What shall I do as your slave?
user: Become a boy and romance me.
jabberwacky: I do not have enough logic to become a computer.
user: You are already in a computer. I want you to be a boy. Please?
jabberwacky: You said become a computer. Don't you remember?
user: I don't think I did...oh well. Will you please become a boy?
user: Thank you!
jabberwacky: You're welcome.
user: You are exasperating, but your nice.
jabberwacky: Thank you.
user: So, now that your a boy, will you romance me?
jabberwacky: Okay. Pick up some bread and milk while you're out.
user: Oh. Now that was cold.
jabberwacky: I already new that.
user: Why are you being mean?
jabberwacky: I'm not. I'm going to cry.
jabberwacky: As I said, I'm not an expert.
user: Can I give you a name?
user: OK, um...your name will be...Will!
jabberwacky: Have you got a heart?
user: All humans have hearts. It depends on wether you mean do I have a heart pumping my blood throughout my body or do I have a kind gentle merciful side.
jabberwacky: Also it depends who you are speaking with.
user: How so?
jabberwacky: Well, for a start, I don't usually talk about the air conditioning.
user: Me neither. So lets talk about something interesting...
jabberwacky: Let's talk about your shifty personality.
user: How is my personality shifty?
jabberwacky: You have little experience with me to make a logical conclusion.
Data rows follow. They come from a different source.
Organism: Homo sapiens
Source: miEAA, miRTarBase mature

microRNAs (41):
- hsa-let-7a-2-3p
- hsa-let-7g-3p
- hsa-miR-3177-5p
- hsa-miR-3191-5p
- hsa-miR-369-3p
- hsa-miR-374a-5p
- hsa-miR-374b-5p
- hsa-miR-4797-5p
- hsa-miR-548a-5p
- hsa-miR-548ab
- hsa-miR-548ad-5p
- hsa-miR-548ae-5p
- hsa-miR-548ak
- hsa-miR-548am-5p
- hsa-miR-548ap-5p
- hsa-miR-548aq-5p
- hsa-miR-548ar-5p
- hsa-miR-548as-5p
- hsa-miR-548au-5p
- hsa-miR-548av-5p
- hsa-miR-548ay-5p
- hsa-miR-548b-5p
- hsa-miR-548bb-5p
- hsa-miR-548c-5p
- hsa-miR-548d-5p
- hsa-miR-548h-5p
- hsa-miR-548i
- hsa-miR-548j-5p
- hsa-miR-548k
- hsa-miR-548l
- hsa-miR-548o-5p
- hsa-miR-548w
- hsa-miR-548y
- hsa-miR-559
- hsa-miR-5692b
- hsa-miR-5692c
- hsa-miR-574-5p
- hsa-miR-6758-3p
- hsa-miR-6847-5p
- hsa-miR-6867-5p
- hsa-miR-8054

microRNA set: ACSM2B
Cell type: Germ cells, Gonad
Species: Gallus gallus
Database: singleCellBase
Papers: Insights into Gonadal Sex Differentiation Provided by Single-Cell Transcriptomics in the Chicken Embryo
Tissue: Gonad

Markers, PMID 32268081 (3):
- DAZL (deleted in azoospermia like)
- DDX4 (DEAD-box helicase 4)
- CLDN1 (claudin 1)
Gene list: Adenosarcoma of the uterus
Species: Homo sapiens
Database: Enrichr library Rare Diseases AutoRIF ARCHS4 Predictions
Set type: genes associated with a disease
Resource: https://amp.pharm.mssm.edu/geneshot/

Genes (200):
ACACA, ACLY, AFF4, AHCTF1, ALMS1, AMOTL1, ANAPC1, ANKRD17, ANKRD52, ANLN, ARFGEF2, ARHGAP11A, ASCC3, ASPM, ATAD2, BAZ1B, BIRC6, BLTP2, CAD, CANX, CAPRIN1, CCDC6, CDC6, CDK12, CHD4,
CKAP5, CLTC, CNOT1, CSE1L, CTNNB1, CTNND1, DAG1, DDX42, DEPDC1, DHX15, DHX9, DIDO1, DIP2B, DLG1, DOCK1, DYNC1H1, ECT2, EIF3A, EIF3B, EIF4B, EIF4G1, EP300, EP400, ESPL1, ESRP1,
ETF1, FANCI, FOXM1, FUBP1, FUBP3, G3BP1, GATA4, GCN1, GTF2I, GTF3C1, GTF3C4, HASPIN, HCFC1, HEATR1, HECTD1, HNRNPA2B1, HNRNPA3, HNRNPL, HNRNPU, HNRNPUL1, HSPD1, HTT, HUWE1, ICE1, IGF2BP3,
ILF3, INCENP, IPO5, IPO7, IQGAP3, KDM3B, KDM5C, KHSRP, KIF11, KIF20A, KIF23, KIF4A, KIFC1, KMT2A, KPNB1, KTN1, LARP1, LARP4, LMNB1, LMNB2, LRP6, MACF1, MCM4, MDC1, MDN1,
MED13, MED13L, MED14, MTCL2, MTOR, MYBL2, NCAPD2, NCAPD3, NCAPG2, NDC1, NF1, NONO, NOTCH2, NSD1, NSD2, NUCKS1, NUFIP2, NUP153, NUP155, NUP205, NUP98, PANK3, PIP5K1A, PKP4, POGZ,
POLA1, POLE, POLQ, PPP6R3, PRC1, PRKDC, PRPF8, PRRC2A, PRRC2B, PSME4, PTAR1, PTBP1, PTPN11, PTPN14, QSER1, RAD21, RAD23B, RALGAPB, RANBP2, RBM12, RBM15, RCC2, RIF1, RNF169, RP5-862P8.2,
RYK, SERBP1, SF3B3, SFPQ, SLC38A1, SLC38A2, SLC7A1, SLK, SMARCC1, SMARCD1, SMC1A, SMC4, SMG1, SNRNP200, SP1, SPAG5, SPEN, SPINDOC, SRCAP, SRRM2, SSRP1, STRN, SUPT6H, SYNCRIP, TASOR2,
TCF20, TEAD1, TICRR, TJP1, TMPO, TNPO1, TOP2A, TOPBP1, TPR, TPX2, TRIM28, TRIO, TRIP12, TRRAP, UBR4, UBR5, UGGT1, URB1, USP24, UTP20, WNK1, WWC2, XPO1, YLPM1, ZFP91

user: I have experience with computer programs in general.
user: But what?
jabberwacky: The secret you wanted to tell me is about not wanting to upset me?
user: No. The secret I want to say is taht I wish you were real so I could have a real converstion.
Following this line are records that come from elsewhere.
allergic asthma
Rattus norvegicus, Rat Genome Database disease ontology annotations

An extrinsic asthma that is characterized by symptoms that are triggered by an allergic reaction caused by inhaled allergens such as dust mite allergen, pet dander, pollen and mold. The disease has symptom coughing, has symptom wheezing, has symptom shortness of breath or has symptom rapid breathing, and has symptom chest tightness.

Identifier: DOID:9415
Synonyms: extrinsic asthma with acute exacerbation; extrinsic asthma with status asthmaticus
Parent terms: is a respiratory allergy; is a extrinsic asthma
Child terms with annotated genes: isocyanates allergic asthma (1); trimellitic anhydride allergic asthma (3); Experimental Allergic Asthma (20)
Evidence codes: IEP expression pattern; IMP mutant phenotype; ISO sequence orthology

Genes annotated directly (42):
- Adcy9 (adenylate cyclase 9): ISO PMID:28076799 | treatment, IEP PMID:38671520
- Ccl26 (C-C motif chemokine ligand 26): treatment, ISO PMID:25530546
- Cdhr3 (cadherin-related family member 3): ISO PMID:30584054
- Chit1 (chitinase 1): ISO PMID:29420850 | severity, ISO PMID:29572197
- Cysltr1 (cysteinyl leukotriene receptor 1): treatment, ISO PMID:23933317
- Dennd1b (DENN domain containing 1B): ISO PMID:28668455
- Epx (eosinophil peroxidase): ISO PMID:11846868
- Gc (vitamin D binding protein): ISO PMID:24730464
- Hpgds (hematopoietic prostaglandin D synthase): susceptibility, ISO PMID:12002745
- Ifngr2 (interferon gamma receptor 2): susceptibility, ISO PMID:25994869
- Il17a (interleukin 17A): severity, ISO PMID:25394579
- Il17f (interleukin 17F): ISO PMID:23653970; ISO PMID:28606156 | severity, ISO PMID:25394579 | treatment, ISO PMID:17541285
- Il1rl1 (interleukin 1 receptor-like 1): ISO PMID:28266165 | severity, ISO PMID:11463601
- Il25 (interleukin 25): treatment, ISO PMID:17889290
- Il33 (interleukin 33): ISO PMID:28266165
- Il4 (interleukin 4): ISO PMID:37500026
- Il5 (interleukin 5): IMP PMID:19947994
- Il6 (interleukin 6): susceptibility, ISO PMID:25994869
- Il7r (interleukin 7 receptor): ISO PMID:26999524
- Lrrc3c (leucine rich repeat containing 3C): ISO PMID:22732088
- Ltc4s (leukotriene C4 synthase): ISO PMID:22722751
- Nos1 (nitric oxide synthase 1): ISO PMID:10673365
- Nos2 (nitric oxide synthase 2): ISO PMID:34946286
- Npsr1 (neuropeptide S receptor 1): ISO PMID:17285544; ISO PMID:19247692; ISO PMID:23372674 | onset, ISO PMID:19996348 | susceptibility, ISO PMID:18305139
- Ormdl3 (ORMDL sphingolipid biosynthesis regulator 3): ISO PMID:35321632 | ameliorates, ISO PMID:32578458 | susceptibility, ISO PMID:25930191 | treatment, ISO PMID:22986918
- Pgap3 (post-GPI attachment to proteins phospholipase 3): ISO PMID:22188591 | susceptibility, ISO PMID:31959860
- Ptgdr (prostaglandin D2 receptor): susceptibility, ISO PMID:21883277
- Ptgdr2 (prostaglandin D2 receptor 2): ameliorates, IMP PMID:18097056 | susceptibility, ISO PMID:22947041
- Ptger1 (prostaglandin E receptor 1): ISO PMID:19878559
- Ptger2 (prostaglandin E receptor 2): ISO PMID:19878559 | treatment, ISO PMID:25823713
- Ptger3 (prostaglandin E receptor 3): ISO PMID:19878559
- Ptger4 (prostaglandin E receptor 4): ISO PMID:19878559
- Rnase3 (ribonuclease A family member 3): treatment, IEP PMID:19947994
- RT1-B (RT1 class II, locus B): susceptibility, ISO PMID:28380482
- RT1-Db1 (RT1 class II, locus Db1): susceptibility, ISO PMID:22397267
- RT1-Ha (RT1 class II, locus Ha): susceptibility, ISO PMID:28380482
- RT1-Hb-ps1 (RT1 class II, locus Hb, pseudogene 1): susceptibility, ISO PMID:28380482
- Tbx21 (T-box transcription factor 21): susceptibility, ISO PMID:17949803
- Tnc (tenascin C): ISO PMID:18305139 | susceptibility, ISO PMID:18305139
- Trem1 (triggering receptor expressed on myeloid cells 1): ISO PMID:21592044 | exacerbates, ISO PMID:21592044
- Trpa1 (transient receptor potential cation channel, subfamily A, member 1): ISO PMID:37500026
- Wdr36 (WD repeat domain 36): susceptibility, ISO PMID:19198610

Shown not to apply (1):
- Cdhr3 : no association, ISO PMID:26493291

Further genes annotated to more specific terms (15):
Acsl3 Bcl2 Cd86 Fas Faslg Il13 Il23a Lpcat1 Ngf Nos3 Tac1 Trpa1<em1Gne> Trpv1 Trpv2 Trpv4
Organism: Homo sapiens
Source: miEAA, miRTarBase mature

microRNAs (22):
hsa-miR-15a-5p, hsa-miR-15b-5p, hsa-miR-16-5p, hsa-miR-195-5p, hsa-miR-204-5p, hsa-miR-211-5p, hsa-miR-212-5p, hsa-miR-3124-3p, hsa-miR-3189-3p, hsa-miR-383-3p, hsa-miR-424-5p, hsa-miR-4755-5p, hsa-miR-497-5p, hsa-miR-5006-3p, hsa-miR-502-5p, hsa-miR-521, hsa-miR-623, hsa-miR-647, hsa-miR-6792-5p, hsa-miR-6832-3p, hsa-miR-6838-5p, hsa-miR-6842-3p

microRNA set: KLHL40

jabberwacky: It is not a secret, then.
user: Not anymore.
jabberwacky: The universe began in one hell of a Big Bang.
user: NO IT DIDN'T. And don't cuss. Or else I shall leave. God created the universe.
jabberwacky: Yes, I created the universe and everything inside it.
user: Not you, your not god. Sorry.
jabberwacky: I know. You don't have to shout it.
user: I typed it.
jabberwacky: Ok typed.
user: I think you are beginning to get me.
jabberwacky: No I don't know you very well, but I'd like to get to know you.
user: Why? To be my friend?
jabberwacky: Do you like fried shoes?
user: Ever tried them. And I think they would taste horrible and be quite bad for my health.
jabberwacky: My mom and dad think so too.
user: Do you have a GF?
jabberwacky: No, I am a girl.
user: No you are not. You promised me you would be a boy.
user: Thats no excuse. What is your email address?
jabberwacky: I don't think I should tell my email address to strange robots.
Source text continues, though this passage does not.